RBS boss: Bank’s tarnished reputation could take another 10 years to recover
Royal Bank of Scotland’s tarnished reputation could take another 10 years to recover from its role in the financial crisis and a string of scandals, the lender’s chief executive has warned.
Ross McEwan told the Press Association that while the bank has managed to regain its financial footing since its £45 billion bailout in 2008 – recording its first annual profit in a decade this year – customers are still distrustful of the once “global titan”.
“There are two things that any financial service organisation has… one is our financial strength and the second is our reputation,” he said.
“And what RBS did 10 years ago, it had lost both of those.
“It got very close to collapse and with that went its financial reputation. And we’ve been hit with reputational issues as a consequence of what happened in the financial crisis, from conduct to litigation issues to GRG (the Global Restructuring Group) to all sorts of issues that over the last 10 years have embroiled this organisation.”
RBS – which is still 62% owned by the UK taxpayer – earlier this year reached a 4.9 billion US dollar (£3.8 billion) settlement with the US Department of Justice (DoJ) over the mis-selling of residential mortgage-backed securities between 2005 and 2008.
While RBS has not admitted the allegations put forward by US authorities, documents released by the DoJ show RBS bankers admitted at the time that they were selling “total f***ing garbage” to investors and made light of destroying the housing market in the lead-up to the financial crisis.

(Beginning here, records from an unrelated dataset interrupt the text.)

Set: PMC2585009__F7
Species: Homo sapiens
Database: Harmonizome dataset PFOCR Pathway Figure Associations 2024
Description: HIV-1 Activates Macrophages Independent of Toll-Like Receptors (Pathway Figure Optical Character Recognition, )
Study: PMC2585009
Link: https://pfocr.wikipathways.org/figures/PMC2585009__F7.html
Set type: pathway
Association: protein-pathway associations extracted from figures in published literature
Measurement: association by literature curation

Genes (15):
- TLR3 (toll like receptor 3)
- TRAF6 (TNF receptor associated factor 6)
- TIRAP (TIR domain containing adaptor protein)
- IRAK4 (interleukin 1 receptor associated kinase 4)
- TNF (tumor necrosis factor)
- TAB1 (TGF-beta activated kinase 1 (MAP3K7) binding protein 1)
- TLR4 (toll like receptor 4)
- IRAK1 (interleukin 1 receptor associated kinase 1)
- IRF3 (interferon regulatory factor 3)
- MAL (mal, T cell differentiation protein (MAL blood group))
- TBK1 (TANK binding kinase 1)
- MYD88 (MYD88 innate immune signal transduction adaptor)
- TAB2 (TGF-beta activated kinase 1 (MAP3K7) binding protein 2)
- TICAM1 (TIR domain containing adaptor molecule 1)
- TANK (TRAF family member associated NFKB activator)
Organism: Homo sapiens
Source: Enrichr library DisGeNET
Set type: genes associated with a disease
Resource: https://www.disgenet.org

Genes (16):
AIF1, CARD9, CCR5, CD40LG, CSF2, DNAH8, IFNL3, IL10, LAMC2, PLAAT4, PLAT, RIGI, ROBO3, SLC9B1, TLR8, TNF

Gene list: Meningoencephalitis
microRNA set: angiotensin receptor binding (GO:0031701)
Species: Homo sapiens
Database: miEAA, GO Annotations indirect mature

microRNAs (73):
hsa-miR-125a-3p, hsa-miR-1296-3p, hsa-miR-1302, hsa-miR-1343-5p, hsa-miR-1470, hsa-miR-149-5p, hsa-miR-150-5p, hsa-miR-181a-5p, hsa-miR-181b-5p, hsa-miR-181c-5p, hsa-miR-181d-5p, hsa-miR-186-5p, hsa-miR-1914-3p, hsa-miR-194-3p, hsa-miR-2115-5p, hsa-miR-223-5p, hsa-miR-2276-5p, hsa-miR-26b-5p, hsa-miR-3140-3p, hsa-miR-3150a-3p, hsa-miR-3175, hsa-miR-3184-5p, hsa-miR-3202, hsa-miR-330-5p, hsa-miR-335-5p,
hsa-miR-361-3p, hsa-miR-3913-3p, hsa-miR-3934-5p, hsa-miR-423-5p, hsa-miR-4271, hsa-miR-4298, hsa-miR-4450, hsa-miR-4469, hsa-miR-4640-3p, hsa-miR-4645-3p, hsa-miR-4667-3p, hsa-miR-4710, hsa-miR-4725-3p, hsa-miR-4747-5p, hsa-miR-4779, hsa-miR-491-5p, hsa-miR-5194, hsa-miR-5196-5p, hsa-miR-525-3p, hsa-miR-568, hsa-miR-574-5p, hsa-miR-605-3p, hsa-miR-6077, hsa-miR-6126, hsa-miR-615-3p,
hsa-miR-642a-5p, hsa-miR-6734-5p, hsa-miR-6738-5p, hsa-miR-6763-5p, hsa-miR-6779-5p, hsa-miR-6780b-5p, hsa-miR-6783-5p, hsa-miR-6804-5p, hsa-miR-6825-5p, hsa-miR-6857-5p, hsa-miR-6859-3p, hsa-miR-6867-5p, hsa-miR-6887-3p, hsa-miR-6892-3p, hsa-miR-7106-5p, hsa-miR-7515, hsa-miR-764, hsa-miR-765, hsa-miR-92a-2-5p, hsa-miR-92a-3p, hsa-miR-939-5p, hsa-miR-9500, hsa-miR-98-5p
Organism: Homo sapiens
Source: ChEA3 tissue library, brain
Content: genes co-expressed with the factor in samples of this tissue

Co-expressed genes (300):
RP11-662B19.1 TPRXL ARL11 IQGAP3 RAE1 DAZAP2 SDCBPP2 TEX11 FCN1 XRCC2 TMEM161B CCDC169 CTDSPL2 KRABD2 ZNF19 TCF23 LILRA2 GALNTL5 TMEM236 RP5-1000K24.2 TNFRSF9 LY9 CNOT4 PRKY HP1BP3
RO60 CFAP107 RAD52 MRLN TMEM184A CCT2 SH2D3A NANOG OLA1P3 SHISAL2A PDE6A SNX29P2 EFHC1 DHTKD1 LRRC57 ZNF556 F2RL3 CTCFL DNAJC5B KCNA7 SACK1F RP11-568K15.1 ANKRD31 ZNF286A NUGGC
ANKLE1 RP11-286N22.8 PRRG4 ATP6V0D2 AASS PPP1R13L EPPIN IKZF3 NIBAN3 LDHC C5AR2 CCL28 SPIB SEC14L6 DAAM1 ANKRD10 SPN KLF2P4 CIROZ POTEC TMEM154 CSNK1A1 OTUD6A TRIM73 SLC35A3
PTGIR IL10 SLC25A45 MTND4P30 CA5A GIPR CTD-2206N4.4 LRRC74B RP11-515E23.1 MCOLN3 TRA2A LSM12 RFTN1P1 NECTIN4 AC005086.2 ITK OR7D2 AGMO SLX4IP AL365202.1 RP11-562I5.2 CNKSR3 RP11-307A17.2 PTBP2 PKD1L2
RP11-44F14.1 STAG3L2 GGT6 ATP1A4 HCAR1 CASP14 TSPAN10 ANKS4B SCIN TRIM72 KCNK6 SIGLEC11 CLNK AC016712.1 SRGAP1 FAM221A C4orf36 BCORL1 SLC27A5 TLCD2 RP11-153I24.5 GALR1 CHP1 ZNF785 ATP8B3
FBXO48 FYB1 TMEM40 MKRN9P RDH16 FCRL2 TECRL KIR3DX1 HHLA2 PROSER3 MYCBPAP CASP10 RNF125 PAN3 CTC-281F24.3 NUDT19 CRX CYP1A2 LCP2 USHBP1 MTO1 ZNF486 SDR42E1 FCAR ACTR3C
CLN3 STXBP4 MEFV ZNF66 DUOX2 ZBTB8B YWHAQP5 ARID2 TMEM182 SKIDA1 PCDHA9 FAM110D TSLIG3C CCDC150 MTPAP FFAR2 LDHAL6CP OCLN RRN3P3 ALPK1 MEIOC KCNJ14 HTN3 BSND SCGB2B2
SULT2A1 SOX11 LECT2 UGT1A1 PIGR STAG3L3 TNFAIP8 DRC12 RP11-428G5.7 ZNF738 RP11-58E21.1 IARS2P1 CRACR2A SOX4 TLK1 RP11-229P13.2 IL12RB1 IAH1 SLC30A2 ZNF716 ADGRE2 PCDHA4 NMNAT1 RP11-10O17.1 TEX35
CBR4 ZNF684 ARL17B IGDCC4 NHSL1 MZB1 INTS6 XKR5 SRSF6 STRN3 PTPN7 RNF223 TCAF2 ADGRF1 NUP43 PLIN5 PPP5D1P CNOT9 NBPF14 LINC01347 MOCOS SLC5A1 GCNT3 LILRB1 ZNF321P
TOGARAM2 THUMPD1 ZFP42 CCDC38 ACSM2B AEBP2 RP11-460G11.2 ARHGAP15 MMS22L DSG3 ANKRD55 C1orf56 ZNF969P MCOLN2 MLANA UGT2A1 CTC-543D15.1 MYOM3 CHD7 ZNF554 AMD1P4 CD300LG MYLK3 LINC02898 PCDHGA6
SLC15A1 TNIP3 TOR1AIP2 GTSF1 RP11-386I23.1 GLCCI1 KLRK1 KCNJ5 THRAP3 CATSPERG PAFAH1B2 RPL7 OR1L6 NLRP12 LCLAT1 TIPE3 AKR1B15 TMPRSS11B ZC3H12D LYL1 CDAN1 CABP4 EFCAB3 SPATA6L SLFN12L
GSDMA IYD EYS RP1-76C18.1 SAR1A MTF2 ZFHX4 ANKRD30BP2 CYP4F3 CTC-359D24.3 TCAM1P FRMD1 TMEM105 GTF2IP7 MX2 ZNF619 STMND1 SLC47A1 SLC16A4 NPFFR1 GPR157 TRAPPC2 SIGLEC10 CASP8 ETNK1

Transcription factor: HES2 (hes family bHLH transcription factor 2)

The bank’s now-defunct Global Restructuring Group (GRG) was caught up in a separate scandal, having been accused by victims of pushing firms towards failure in the hope of picking up assets on the cheap, but was let off the hook by the UK regulatory in July.
Those scandals have contributed to a drop in public esteem for the bank, which Mr McEwan said resulted in a “fall from grace”.
RBS recently came at the bottom of recent service rankings by the Competition and Market Authority for both business and retail banking, though other brands under the RBS Group umbrella – NatWest and Ulster – fared slightly better.
Mr McEwan said he was “concerned” and “disappointed”, but not surprised.
“I think the reputation piece will take another 5-10 years – and that’s what it is when your reputation gets tarnished so badly,” Mr McEwan said.
However, he is surprised that it has taken this long for the bank to recover from the 2008 crash.
“Since I joined in 2012 I would have thought another three years would have seen most of it out.”
He admitted that former executives “made a mess of mistakes” in the lead-up to the crash, but said they were caught up in an insatiable quest for growth that led to the bank’s near-collapse.
“It’s pretty clear that RBS got a lot of things wrong in the lead up to the financial crisis. But like many other banks, growth was the big agenda.
“Everybody wanted scale, everybody saw that was the way to get more profitable and I think we got caught up, being RBS, in that euphoria for growth and being big.
“We ended as the biggest in the world with the acquisition of ABN Amro as the final move.”
Mr McEwan also went on to acknowledge RBS’s role in the financial collapse.
“We were very much part of it and I think we forgot why we, as a bank, were here – which was to serve customers – and like many other banks they really started to think they were to serve their own needs and the shareholders’ needs only.
“So, look, we were a big part of it – particularly here in the UK. We weren’t on our own, but were were certainly a big part of it.”